Pancasila dan Imajinasi Ke-Indonesia-an
Suara Merdeka (2 Juni 2023)
Ilham Yuli Isdiyanto
Problem utama bangsa Indonesia adalah ketidakmampuan mengimajinasikan “bagaimana Indonesia berPancasila”. Pendidikan lebih sibuk membahas apa itu Pancasila daripada sedikit demi sedikit mempraktikkannya.Sudah cukup banyak tafsir terhadap Pancasila, tetapi masih minim aktualisasi terhadapnya. Pada tahun 2014, Pusat Kajian MPR RI menerbitkan judul buku yang berani yakni “Radikalisasi Pancasila” yang berangkat dari gagasan Kuntowijoyo yang ingin “merevolusi” gagasan Pancasila yang cenderung pasif menjadi lebih aktif, tidak hanya persuasif namun aktualitatif.

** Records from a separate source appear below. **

Source: Rummagene, which extracts columns of genes from supplementary tables. Genes are given as human symbols even where the study used another organism, and not in the table's order.

Genes (9): ACAN, AKT1, CDK4, GAPDH, LRP6, MTOR, PCNA, SOX9, WNT1
Column: 13287_2021_2638_MOESM1_ESM.docx-0-Gene
Caption: Total RNA kit (Omega Bio-Tek, USA) and first strand cDNA was synthesized from 2 \documentclass[**1**]  Additional file 1. The sequences of primers used in this study

Paper: PMC8590294
Paper: PMC12226536
Source: Rummagene, which extracts columns of genes from supplementary tables. Genes are given as human symbols even where the study used another organism, and not in the table's order.

Column: Supplementaryfile1.xlsx-Sheet1-swiss
Genes (17): PNP, CA2, CA7, ADORA2A, AKR1C3, TYR, CA4, CA9, CA3, CA5A, ADK, ADA, CA1, CA6, CA14, CA12, ADORA3

Column: Supplementaryfile1.xlsx-Sheet1-super-pred
Genes (100): LDHB, METAP2, CAPN1, CDK2, NR3C2, SLC1A2, HDAC5, TRIM24, CNR2, HSP90AA1, KDM4A, FPR2, SCN4A, PRKCD, FFAR4, OPRM1, TOP2A, TLR8, GRIA2, MME, GLRA1, STING1, PRMT1, AOC3, HTR2A, TACR1, KLF5, ITGB1, APP, CYSLTR2, MDM4, SCD, PRKACA, NFKB1, PLAU, NTRK3, C5AR1, NR1I2, MTOR, PIK3R1, CLK4, S1PR4, PIN1, IL23R, TYRO3, QRFPR, CHRM2, TTR, KLK1, ADK, HDAC10, ADORA1, GRK5, FCGRT, GRB2, CHRM1, NTSR2, CHRM4, VDR, S1PR5, SLC1A1, PDE3A, SLC6A5, GPR17, FPR1, PDGFRB, TDP1, SCN3A, RXFP1, NFE2L2, RORB, FPR3, KDM1A, APEX1, ABCC1, TLR4, ITK, SCN2A, CTSD, SLC40A1, DUSP3, THRA, GPR6, CHRM5, CHUK, CBX4, GPBAR1, TFPI, RPS6KA3, ESR2, F13A1, BLM, GSTP1, ERAP1, CXCR4, CTSS, DPP9, PSMB1, HPRT1, GCK

Column: Supplementaryfile1.xlsx-Sheet1-sea
Genes (40): VEGFA, FGF2, LGALS9, SLC5A4, CDA, FGF1, LGALS1, LGALS3, CA12, ALDH1B1, IGF2R, B4GALT1, CA2, SLC5A11, MGMT, CA14, P2RY14, AMY2A, IL6, ALDH1A2, LGALS4, CA1, ADA, TOP1, PDCD4, SLC5A2, ERAP1, TYR, CA9, HPSE, SLC5A1, P4HB, SLC29A1, HRAS, NMUR2, LGALS8, IL2, YARS1, ADK, SLC28A3

Column: Supplementaryfile2.xlsx-Sheet_1-ID
Genes (545): VGLL4, KCNE4, PLXDC2, ADAMTS9, PTGFRN, RAB31, ADAMTSL3, CXCL16, S100A8, VNN2, CAVIN2, SERTAD1, AP2M1, MARCKS, DNAJB11, BGN, ACSS3, RNASE6, FAM114A1, WIPI1, SMC1A, FCGR2A, VMP1, PLAU, PDXK, NRBF2, ITGB2, TPM2, MANF, CEMIP2, CCDC117, TENT5C, CERCAM, AIFM2, SPARC, SGK1, ZNF469, ELF1, P4HA2, TIMP1, SRPX, HCLS1, DTD2, GPRC5A, ZNRF3, NEGR1, KLHL6, MICAL1, CREBZF, TNFRSF11B, SYAP1, CALU, ATP10A, ADAM9, NLRP3, PRAF2, COMP, TRMT13, SLC2A3, TMEM45A, ACTA2, ZMAT3, DLG4, FOXF1, LOX, AR, MAGED1, LOXL2, ASPN, SOD2, TLR2, PPIC, SFRP4, VSIG4, PCDH18, SZRD1, DDAH1, CALM3, LBH, ARHGAP28, HSPA5, ZNF423, STIM2, FBXO4, KDM5B, LGALS3, MAP2, NBL1, SERPINH1, APLNR, C2, C12orf57, LVRN, HLA-DRA, LCP1, GADD45A, CALD1, ASPNAT, PDLIM4, LAMB2, C1QB, PTPRC, PCDH7, FAM13A, ARPC5, C15orf40, CDH11, EGR2, PAPSS1, GADD45B, EBF3, SRGN, FAP, CCL2, ID2, MYL9, ZNF91, SRPRB, LCP2, PCK1, RRBP1, DAPK2, ABCA5, COL11A1, IGFBP4, MTARC2, PPP1R3E, ECRG4, EIF4E3, NTRK2, CTSS, ISG20, LUM, ECHDC2, SERPINE1, IL6, HLA-DRB1, VCAN, AKAP13, CST7, CD14, FLNA, GHR, PDZD2, TMEM135, ADH1B, CYBB, CD74, SCG2, C5orf46, CDC123, MAP3K7, CDH2, LIFR, CRISPLD2, KLHL31, MYO10, ZC3H12A, TBX3, ARF1, PRPS2, RARRES2, FXYD5, GK, ANKRD29, CTR9, CREM, ITPRIP, THY1, RCAN1, PTPDC1, C3AR1, OXCT1, EIF4G1, TBC1D1, GPRASP1, GNAI1, CHI3L1, NTN4, ALDH1L2, PDIA5, VDR, AQP7, CD44, REL, LMO3, ATPAF1, CCN4, CHID1, MTX3, BCAT1, PIM1, POLR2J, MYC, SLC20A1, KDELR3, SCO2, ISM1, ZNF329, ALDH1A1, OLFML3, PKM, SERPINA1, FCGR3B, MT2A, GASK1B, ALCAM, VCAM1, INPP5D, IFIT5, LAPTM5, SPON1, SLC1A4, MLF1, CEBPD, DKC1, MOXD1, LHFPL6, FILIP1L, ARMCX1, GBP1, CPZ, DCAF16, HP, MPZL1, DEPTOR, S100A9, HACD2, SIK2, ECM2, MCAM, LRRC69, EDIL3, GNAI3, MMP19, HEXA, ADH1C, SAP30, ARHGEF9, GALNT5, PCOLCE2, LAIR1, PCOLCE, KAT2B, RAB27A, IER3, TDRD6, CNN3, PEX11A, EZR, PLA2G4A, IL17RD, IER2, GPX8, CKAP5, NAMPT, BASP1, HAVCR2, MTARC1, CYP1B1, PIK3AP1, P4HB, AK9, PPP1R14B, ITLN1, JAML, FMO3, EBF1, MAP1LC3C, GALNT10, GALNT16, CFHR2, CREB3L1, LMO7, CEBPB, RFXAP, MRI1, MYH9, NNAT, RASSF2, GSDMB, NTM, THBS1, ADAM12, ALOX5, SKIL, CMIP, ALOX5AP, OSTC, RGMA, VSNL1, CSN1S1, HIF1A, CLEC11A, ADAMTS5, CTSZ, TMED3, DGKA, GPAM, CXCR4, LEPR, ABL2, ADAMTS2, LILRB2, TAGLN, ITGA4, CCN2, KANK1, TAP2, ALDH3A2, XRCC1, RBP4, GAL3ST4, EDEM1, CDO1, PTPN2, CALB2, CEMIP, BCLAF1, ENTPD1, CD163, COL5A1, PDLIM3, CISD1, DNAJC1, DDX27, RIN3, HARS1, CSAD, NFYB, SPRY4, RUNX1, PLOD1, ARHGAP9, FBLIM1, COL5A2, HLA-DMB, MYO1D, ODF2, HOXA7, COL8A1, RGS1, PSD3, COL10A1, FCGR1A, SLAMF8, RANBP1, SLC12A8, ROR1, PPP1R1B, SMAP2, CFH, CXCR2, NDRG2, USP33, FBXO32, ADRB1, EMILIN2, KCNIP2, PDPN, MYDGF, MAPK1, THBS2, VEGFD, STX4, TGFBR3, MID1, MYOC, TFPI2, TAPBP, FHL1, CDKN1A, NAA10, JOSD1, ACTG2, LILRB1, GPR183, NME7, SH3PXD2B, NPY1R, AIF1, MAL2, SULF2, ARID5B, POSTN, PHLDA1, TCEAL9, HSPA6, HSPH1, MPP1, CHD4, KIAA1217, ABCA8, FCGR2C, EVL, MMP2, POF1B, CHPF, MAMDC2, THBS3, P4HA1, FKBP11, TMX1, SRGAP1, NCF2, KMT5A, PPIB, JUNB, ARHGDIB, RNF217, PNMA2, CTHRC1, C1QTNF7, FN1, SLC4A7, CRABP2, PDIA3, GLG1, HOXA9, DNM2, KMT5B, SLC16A3, RPRML, FYB1, P2RY14, H4C11, ETV6, C1orf162, CXCL2, ARMH4, PRRC1, GALNT1, COL1A2, TNFRSF12A, BRD2, LRRFIP1, PCCA, TPM1, UXT, PRKD1, NF2, FKBP10, MSR1, CDKN2B, DOCK10, EHD3, ITGA7, SFT2D2, OLFML2B, MXRA5, MC1R, NRK, INHBA, DCBLD2, LANCL1, TNMD, MLEC, C1QTNF3, ZNF83, CMTM6, CNN1, DUSP1, TAOK3, PDK1, CILP2, SNAI2, IVNS1ABP, ABLIM2, PELI1, LIN7A, MICAL2, IFI30, SCARA5, KLHL18, ENTPD3, TNFRSF4, ACACB, ATP1A1, SSR2, TLCD4, C1orf115, DESI1, PTPRJ, NRBP2, NFATC2, GATA2, SRA1, TTPAL, SERPINE2, LYZ, CEP126, ABCG1, CCN1, CD200, ZNF302, MLLT11, PNP, RTN1, MFAP2, ADAM19, IFIT3, ADORA3, BEX1, COTL1, ZNF331, ICAM1, FNDC1, COL3A1, CD53, SLC31A1, HLA-DPA1, LILRB3, NNMT, CKAP4, FAM149A, ENG, GJB2, PI16, CDC42SE1, SMCO4, SLCO2B1, PRSS23, PLAUR, PTPN6, SLC16A7, EIF4A1, ARPC4, ARHGAP30, ADAMTS1, FPR1, CCM2L, ACTR2, ARRB2, CHMP4B, TPM4, JMJD6, SULF1, MAZ, FCGBP, SCN9A, HLA-DPB1, RCN3, GPSM2, MNDA, TUT7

Meradikalisasi Pancasila seharusnya berangkat dari pertanyaan “radikal”, seperti pernah ada seorang mahasiswa mempertanyakan kepada saya bagaimana tanggapan saya tentang temannya yang tidak percaya dan mempertanyakan Pancasila?
maka saya jawab “menurut saya itu langkah awal yang bagus, bagaimana kita memahami sesuatu jika kita tidak mempertanyakannya?” Nalar kritis dimulai dari pertanyaan, bukan anggukan. Sudah saatnya mempertanyakan Pancasila dari segala macam multidemensi, dari kreativitas anak-anak, obrolan ibu-ibu, kegiatan “mabar” kids zaman now, sampai pada ekosistem perguruan tinggi.
Mempertanyakan Pancasila adalah esensi dan partisipasi masyarakat membangun bangsa, titik berangkat refleksi nasional. Pernyataan satire Sudjiwo Tedjo di forum Indonesia Lawyer Club TvOne di negeri Pancasila tidak mungkin ada orang miskin adalah refleksi atas upaya radikalisasi Pancasila. Kemudian, imajinasi tentang negara Pancasila harus berada pada level tertinggi, masyarakat makmur sejahtera. Nyatanya, penduduk miskin Indonesia sebesar 26,36 juta orang (BPS September 2022) adalah kontradiktif dengan ide Pancasila.
Bukan dalam pengertian konseptual namun memang kemiskinan konsep terhadapnya dalam berbagai macam bentuk kebijakan.Membuat kebijakan adalah proses imaji, yakni bagaimana Pemerintah harus mampu membayangkan sedetail mungkin setiap rencana kebijakan yang akan dilakukannya baik secara prosedur, bikorasi, produk hukum hingga implementasi dan dampaknya. Semua tidak lepas dari imaji, bahkan negara itu sendiri menurut Benedict Anderson (1983) tidak lebih dari komunitas imajiner (magined communities). Untuk mampu mengaktualisasikan Pancasila adalah mendorong proses imajinasi terhadap masyarakat Pancasila mulai dari sistem pendidikan.
Kemudian, mendorong pembentukan daya nalar yang kritis dan kreatif untuk anak bangsa jauh lebih penting daripada sekedar menyuruh mendengarkan. Soekarno dan Moh. Hatta pernah berbeda pandangan, untuk menyiapkan kemerdekaan apakah mengutamakan aksi masa atau mengutamakan kesadaran (pendidikan). Soekarno kemudian mencoba menyakinkan Moh. Hatta bahwa setelah merdeka, maka intelektualitas akan lebih mudah diwujudkan.
Para founding fathers memperjuangkan kemerdekaan berdasarkan imajinasi bahwa Indonesia nantinya akan menjadi negara yang gemah ripah loh jinawi tata tentrem kerta raharja yakni negara yang makmur, adil dan sejahtera. Keyakinan akan hidup lebih baik dan menjadi negara besar adalah nyala api perjuangan untuk tidak pernah menyerah. Untuk menjamin perwujudan imajinasi ini, founding fathers kemudian menyematkannya dalam Preambule Undang Undang Dasar 1945 untuk pengingat bahwa tujuan pembentukan negara Indonesia (staatidee) ada didalamnya. Imajinasi untuk mewujudkan negara gemah ripah loh jinawi tata tentrem kerta raharja harus menjadi nyala dalam kegelapan berbagai problematika bangsa.
Pemaknaan terhadap Pancasila harus dibarengi dengan pengaktualisasian terhadap Pancasila. Pancasila harus hadir dalam berbagai bentuk pembicaraan, pidato, maupun orbolan ringan di coffe shop. Bukan sebagai peningkatan kesadaran namun sebagai pengingat bahwa Pancasila merupakan manifesto dan tuntutan rakyat terhadap negara untuk Indonesia lebih baik.